The ‘grade drift’ element of pay differentials, we have found, is surprisingly small. The analysis of nursing staff (HCC, chapter 9) showed an 18.3% difference in pay between quintiles 5 and 1, comprising 10.7% geographical allowances, 6.3% grade mix associated with workload complexity, and 1.3% grade drift. The first two factors, accounting for most of the difference in pay, will not be affected by AfC.



The productivity (volume) differential between high and low MFF trusts, we have found, is larger than the pay (price) differential. The HCC nursing analysis identified a 35% difference between quintiles 1 and 5, largely accounted for by the use of substitute staff, i.e. bank and agency. Agenda for Change’s impact will be on price rather than volume, so will not directly affect this productivity differential.



Across the all staff data base (chapter 12) we found a similar price variance (to nursing, Chapter 9) and a smaller volume variance. Benchmarking judgements produced an estimate of +1.8%/-1.7% ‘avoidable’ cost (caveated by uncertainty

42

about what is truly avoidable or not). The point to note is, these are small percentages, suggesting that most spatial variation is unavoidable. •

The MFF reflects standardised spatial wage differentials between geographical areas based on private sector pay only. It does not reflect the difference between the NHS and the private sector.
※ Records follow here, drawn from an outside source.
Set: Striatum Older Drd1-Trap Cp73 GSE141203 1
Species: Mus musculus
Database: Enrichr library RNAseq Automatic GEO Signatures Mouse
Study: GSE141203
Set type: genes differentially expressed between conditions of a GEO RNA-seq study

Up-regulated or higher (250):
Abcc5, Acbd5, Actn2, Actr3, Acvr1c, Agtpbp1, Ahcyl1, Ahnak, Akap8, Akirin1, Alkbh8, Angel2, Ankrd10, Ano3, Anxa6, Ap3b1, Appl2, Arg2, Arhgef4, Arl1, Armc1, Armc10, Arnt, Arpp21, Atp2b1,
Atp6v1h, B230219D22Rik, Bccip, Bmper, Brwd1, Bub3, C3, Cacnb4, Calcoco1, Camk2n1, Camk4, Ccdc146, Ccdc88c, Ccdc92b, Ccnd2, Cdc42bpa, Cdh9, Cdk19, Cep126, Cep57, Cep63, Cgnl1, Chka, Chmp3, Chtop,
Chuk, Clspn, Cnr1, Cnst, Cntln, Coch, CR974586.6, Crlf3, Ctnna1, Cttnbp2, Cul1, Cul3, Cyld, D5Ertd579e, Dach1, Dbpht2, Ddit4l, Ddx5, Diras2, Dpp8, Drc12, E230025N22Rik, Eif4e3, Eml5, Entpd1,
Hlf, Eps8l3, Erln, Etnk1, Fam13b, Fam168b, Fbh1, Fbxl5, Flna, Fnbp1l, Foxp1, Gabpb2, Gli3, Glud1, Gm11841, Gm15681, Gm16580, GM28048, Gm29609, Gm4660, Golga4, Gpr139, Gpr155, Gps2, Gripap1,
Gsk3b, Hace1, Hdac2, Higd1a, Hnrnpdl, Hnrnpr, Hras, Hs6st3, Ido1, Ier5, Ift88, Igip, Ikzf1, Inka2, Itga9, Itpr1, Ivns1abp, Jcad, Kcnab1, Kcnk2, Klhl1, Klhl2, Lratd2, Lrp13, Lrrc10b,
Lrrk2, Fez1, Lzts3, Map3k20, Map4k3, Mbtps1, Metap2, Mmab, Mmachc, Mme, Morf4l2, Mplkip, Mpp7, Mrps35, Msl1, Mtcl1, Mtx3, Myh10, Myo1h, Myt1l, Nap1l5, Narf, Nck1, Nckap1, Ndufaf4,
Nemp1, Nexn, Nin, Nol10, Nrgn, Nudt9, Oaz2, Onecut2, Osbpl1a, Pagr1a, Pals2, Paxbp1, Pcmtd2, Pde10a, Pip4k2a, Pitpnc1, Pja2, Plcb1, Pld5, Pmm2, Ppm1a, Ppm1b, Ppm1k, Ppp2r2d, Ppp3ca,
Ppp4r4, Prkcb, Prkcd, Prkd1, Ramac, Rasd2, Rasgef1b, Rasgrp2, Rassf3, Rbm12b1, Rbms1, Reln, Rgs4, Rgs9, Rmnd5a, Robo2, Rora, Rps12l1, Rps7-ps3, Rragd, Ryr3, Saa3, Scn4b, Scnn1a, Scrn1,
Sec14l3, Sec62, Skap2, Skil, Slc8a3, Slc9a2, Smurf2, Sntb2, Spata18, Spop, Srek1, Srsf11, Ssx2ip, Strap, Strn, Stx16, Sucla2, Syndig1l, Synpo2, Tbc1d8, Tef, Thbs4, Tia1, Timm29, Tprkb,
Traip, Trank1, Tsnax, Tut7, Ubxn2b, Uri1, Usp31, Usp47, Utp6, Vps33a, Vrk1, Wipf3, Xiap, Ywhaz, Zbtb10, Zbtb18, Zbtb7a, Zcchc24, Zeb1, Zfp106, Zfp280d, Zfp445, Zfp781b, Zhx1, Zmynd11

Down-regulated or lower (250):
Slc35f1, Oprm1, Lrp1, Kcnh1, Atp6v1g2, Plxna1, Plppr2, Srrm2, Ccdc92, Dlk1, Klf5, Lmo4, Rtn1, Slc6a1, Gm12895, Cdh2, Thy1, Ptprs, Atp6-ps, Phlda1, Foxp2, Celf3, Sez6l, Cbfa2t3, Atg9a,
Sulf1, Slitrk1, Gm8093, Fosl2, Dlgap2, Pigt, Gm28036, Pitpnm2, Zbtb20, Mllt11, Gabrb3, Rasal1, Gm7340, Atp6v0b, Olfm3, Rpl31-ps8, Fasn, Abcg4, Stk24, Gm5641, Tecr, Slc25a22, Chchd10, Cartpt, H4c4,
Vsnl1, Ppia, Kirrel1, Hsbp1, Pcdh1, B4galnt1, Npy, Atp1a1, Slc2a1, Fat1, Strip2, Csgalnact1, Pfn1, Marcks, mt-Co1, Rpl10a-ps1, Emd, Scg2, Necab3, Hpcal4, Rab3a, Arhgap1, Kif21b, Htr2c, Rpl37a,
Slc16a2, Syp, Coxfa4, Mblac2, Hcn1, Myo16, Tenm3, Gng3, Adissp, Emc10, Leng8, Itfg1, Psap, Mest, Cplx1, Plpp6, Pianp, Stac2, Xkr4, Atp2b4, Slc9a1, Irs2, Cox7a2, Atp6ap1, Rnasek,
Islr2, Gm12896, Ncam1, Copg2, Sv2c, Gm7336, Tuba1a, Stard5, mt-Nd1, Nrsn2, Lars2, Pigs, Adgrg1, Cacng7, mt-Cytb, Mtss2, Prrc2a, Pcdh10, Cx3cl1, Slc35a4, Syt5, Mdh2, Camk2a, Tsc22d2, Atp6v1a,
Ca12, Lrrn3, Btbd3, GM42742, Pea15a, Trp53i11, GM15662, Rtn3, Ubc, Gba1, Mapre3, Mtrnr2l7, Sst, Kcnc1, Dctn4, Atad1, Gm21093, Rac1, Vamp2, Shank1, Tenm1, Rab3b, Smarca5, Peg10, Cckbr,
Nrp2, Rpl10a, Hapln4, Cox8a, Tnr, Ube2v1, Gda, Gm12671, Ndst4, Cck, mt-Nd4l, Omg, Plxna4, Atp6v0c, Ptprg, Dact3, Olfm1, Kif1a, Sez6, Gm10123, mt-Co3, Rps15, Crym, H2ax, Gm10359,
Faim2, Ppp1r2, Elfn2, Mt1, RP23-402O17.1, Rgs17, mt-Nd5, Gm10233, Bmyc, Eif4ebp2, Mrtfb, Chrna4, Wfs1, Nsmf, Arl4a, Ipcef1, Cpne6, mt-Co2, Pcdhgc5, Tnfrsf21, Gaa, St3gal1, Tenm4, Sorcs3, Ywhaq,
Rplp1, Nkain2, Gabbr2, Rpl10, Timp2, Snrpa, Cdh4, Cfap20dc, Lin7a, Nnat, Chn2, Cntnap5a, Mbp, Rab5c, Hrh3, Slc6a17, Xylt1, Nrsn1, Map1b, Ptprn, Rab1b, Tonsl, Arhgap32, Stra6, Slc22a17,
Efhd2, Git1, Rps27, Slit2, Fry, mt-Nd4, Ext2, Oprk1, Drd3, Pclo, Rpl41, Xpr1, Hivep3, Celsr2, Adra1a, Gabra5, Arhgap6, Pdyn, Wdfy3, Gse1, Plxna2, Dbi, CR974586.2, Shank2, Ide
# ESR1 overexpression GSE51448 mcf7:342

Organism: Homo sapiens
Source: Enrichr library MCF7 Perturbations from GEO
Set type: genes differentially expressed in MCF7 cells after a perturbation
Resource: http://www.ncbi.nlm.nih.gov/geo/

Up-regulated or higher (321):
ABRAXAS1, ACLY, ACSL1, ACTG1, ACTN1, ACTR2, ADIRF, AHR, AIRE, ALDOA, ALKBH5, ALPP, AMY1C, ANP32B, AOC4P, APPBP2, ARL16, ARPC3, ARPC5, ARPC5L, ATIC, ATP1A1, ATP5F1B, ATP6AP1, ATP6V1E1,
ATP6V1F, BHLHE40, BLOC1S6, BLZF1, BMS1P1, C21orf58, C2orf69, CA12, CALM1, CALM2, CALM3, CALR, CARHSP1, CBX5, CCBE1, CCDC125, CCND1, CCND3, CCT2, CDAN1, CDC20, CDC37, CDR2L, CELSR2, CFAP418,
CFAP74, CFB, CHP1, CHRNA5, CIB1, CKB, CLDN7, CLIC1, CLIC3, COA8, COPA, COQ10B, CRABP2, CREB1, CST1, CTSD, CTXN1, CXXC5, DAPP1, DDX21, DDX51, DNAJA1, DNMT1, DPY30, DTWD2,
DUSP19, ECHS1, EDF1, EID2B, EIF2AK2, EIF3E, EIF4H, ERAP2, ERMP1, EXO5, F12, F2R, FADS1, FAM177A1, FAM25A, FAM3A, FARSB, FASN, FDFT1, FKBP14, FKTN, FMC1, FTH1P3, GABPB2, GADD45G,
GALK1, GCA, GLO1, GLRX5, GSTO1, H19, H2AZ1, H3-3B, H3P6, HDAC2, HELZ2, HERC5, HGS, HLA-A, HLA-B, HLA-E, HLA-H, HNRNPU, HSD17B7, HSP90B1, HSPA1A, HSPA1B, HSPA8, HSPB1, HSPH1,
HYPK, IER3, IFI27, IFI35, IFI44, IFI44L, IFI6, IFIT3, IGFBP4, IL17RB, IL18, IL20, IMP4, INIP, IRX3, ISG20, ITCH-IT1, ITPK1-AS1, JUP, KLHDC3, KRT19, LAIR1, LAMA5, LASP1, LDLR,
LDOC1, LEPROT, LGALS3BP, LINC01018, LMOD3, LOC100128288, LOC613037, LOC729603, LRRC37BP1, LRRFIP1, MAGT1, MBD4, MCM8, MCMDC2, MDH2, ME1, METAP2, METTL21A, MIGA1, MINDY1, MRPL22, MRPL34, MSH3, MTIF3, MUC1,
MYL12B, MYL6B, NCOR2, NDUFS3, NDUFS4, NDUFV2, NELFCD, NHERF1, NLRP8, NOL7, NOSIP, NPW, NUBPL, NUDT5, OCIAD1, P4HB, PABPC1, PAFAH1B3, PDCD4, PDE4C, PDXK, PGD, PITX1, PLCG1, PLIN3,
PNPT1, POM121C, PPA2, PPIG, PRC1, PRPSAP1, PRSS23, PSMA3, PSMB5, PSMC2, PTMA, PTPMT1, PTPRF, PTRH2, PTTG3P, QRFPR, RAB11A, RAMP2-AS1, RARS1, RASD1, RASSF7, RBX1, RHBDL2, RHOBTB3, RHOC,
RING1, RN7SL1, RNASEK, RNU1-1, RNVU1-18, ROMO1, RPL10A, RPL11, RPL13AP20, RPL13AP3, RPL27, RPL27A, RPL31, RPL35, RPL4, RPL7A, RPL7L1, RPN1, RPS10, RPS18, RPS3A, RTF2, S100A10, S100P, SAT1,
SCD, SDHAF2, SDHB, SEMA3E, SEPTIN9, SF3B2, SF3B4, SH3GLB2, SHCBP1, SHROOM4, SIVA1, SLC16A12, SLC25A1, SLC25A3, SLC25A51, SLC35E1, SLC38A2, SLC44A4, SLC71A3P, SLC75A1, SLC7A5, SNHG6, SPATS2, SPTLC1, SQSTM1,
SSU72, STARD10, STAT2, STUB1, TAP1, TBX2, TCAF1, TDP1, TFF1, TKT, TMBIM6, TMEM17, TMEM205, TOB1, TPM1, TRIM56, TUBA1B, TUBA3D, UNC5A, UPK3BL1, UQCRC1, USP18, USP49, USP7, UTP4,
VASN, WBP2, WDR83OS, WFS1, XAF1, XBP1, XPNPEP3, XRCC2, XTBD1, YBX3, YRDC, ZFYVE21, ZNF394, ZNF430, ZNF486, ZNF682, ZNF69, ZNF738, ZNF786, ZNF876P, ZNHIT1

Down-regulated or lower (279):
ATRAID, CEBPB, H4C3, RSL24D1, SNHG1, H1-10, CISD1, MTHFD2, RNA18S5, TMEM230, PSMD7, PTMS, IMPDH2, PPP1R35, BTG1, TMEM14B, NDUFA1, RPL5, EEF1A1, IRF9, RPLP0, MGP, TXNIP, HINT1, MT1A,
EPB41L4A-AS1, CEP15, COX7A2, SNORD13, NDUFA3, PCK2, MTDH, NEDD8, TOMM7, ESD, TMEM106C, ID2, SPCS1, SPTSSB, TMED10P1, TMEM258, TXNDC17, MAT2A, RPS27A, RPL39, MRPS24, EIF3K, NME3, BRD2, RIPK2,
BBX, RPS12, UQCRFS1, COX6A1, RPL8, MGST3, PFN1, CAMLG, RPS17, CHSY1, MTCH1, COX7C, CCDC59, NDUFA11, RPL21, RBM15, TACSTD2, SHMT2, SNRPG, ATP5F1E, JUN, PLD6, COX8A, ZFAS1, SRSF6,
SLC7A1, ACP1, SCARB2, XYLT2, SNAR-A1, YARS1, TUFM, RAB9A, FTL, SURF1, EEF2, TOP2A, TRIB3, DBNDD2, SHISA5, MRPL13, EEIG2, H4C14, DNASE2, ATP5MG, LAPTM4B, ASPM, THOC7, RNA28S5, PROM2,
RPS25, SLC35A1, NDUFB7, GTF3A, TRMT112, BCAP31, MDH1, KHDRBS1, KRT8, DDOST, SAE1, RPL12, GHITM, ZNF217, AARS1, RPS13, RPL13A, FBL, RPS9, TMSB10, SMIM7, HSP90AB1, CIART, H1-2, PRRT3,
RPL36AL, CMC2, REEP5, TYW2, CHLSN, MIF, SLIRP, PPM1D, MRPS18B, TGFB3, PHGDH, ENY2, HMGN1, RXYLT1, GARS1, ASNS, ZFAND2A, UQCRHL, HINT3, RPS8, SNHG8, MRPS21, UBB, H2BC12, RPL13AP6,
NUCKS1, RPL35A, NAXE, SLC16A3, SRSF4, RPS15A, RPSAP9, DDIT4, SNHG5, RPS4X, OGA, EMD, MRPL17, RPL23, CIRBP, TMED9, RPL9, SUN2, ASS1, UQCRQ, HNRNPA2B1, COX6B1, PCMT1, RPL18, ASCL2,
CHCHD2, BCYRN1, H1-0, RPS5, BTF3, HES4, CBX4, ID3, CIAO2A, CLNS1A, POGK, PRDX4, PRMT6, RCC2, CD151, BCL2L1, MYO5C, NME1, SGSH, CD81, SEC61B, IFITM3, CEBPG, RPS6KB1, HEBP1,
RPS26P11, MT2A, TMEM59, SELENOF, RPS16, PRDX1, RNU4-2, ZNF674, RPS28, SLC37A4, LRATD2, PSMC5, VDAC1, TCEAL4, PHB2, NDUFS5, DARS1, STC2, CGN, CDH1, PPP1R15A, HMGB2, ATP6AP2, S100A6, RPL26,
RNU6-1, ATP5PO, OSTC, CERS6, STT3A, UQCRBP1, BUD31, ARL6IP1, COX5A, IGSF3, SNORD104, TSPO, HSPA9, RPS24, CEBPD, RNU6-15P, PPP2CA, RPS2, TATDN1, YWHAZ, SERF2, GYG1, EFNA1, PPP1CC, ERP29,
RPL15, MARS1, PAM16, TOMM20, SPDEF, LTB, ATP5F1A, EMC3, EIF4A2, CFL1, CKMT1A, TMEM87A, COQ5, HILPDA, IFITM1, CDK2AP1, DAD1, RPS11, RPL41, MAL2, ALDH9A1, RPL24, COX5B, ENO1, NUCB1,
CKLF, TMBIM4, PFDN5, RPS3

Study: GSE51448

If Agenda for Change is found to have had a general inflationary impact on pay awards, then this will affect the relationship between the NHS and local labour market but will not have a direct bearing on the external SSWD underpinning the MFF.



AfC will not have an immediate direct impact on the private sector labour market and so the existing tensions between NHS and ‘outside’ will continue to operate, resolved through a combination of geographical allowances, vacancies, turnover and high volumes of substitute staff.



The theory predicts that formal and informal responses will countervail any change in the differential between NHS and ‘outside’ labour markets. The formal response will take the form of recruitment and retention premia. Informal responses will be apparent through higher turnover and vacancies in tight labour markets, with a tendency to weight the job to attract a higher grading by, as one trust put it, “making more of a meal of the definition of these jobs than we might if we had a buoyant labour market” (Chapter 6, question 1 (d)). The opposite tendencies would be operating in areas with over-supply of labour.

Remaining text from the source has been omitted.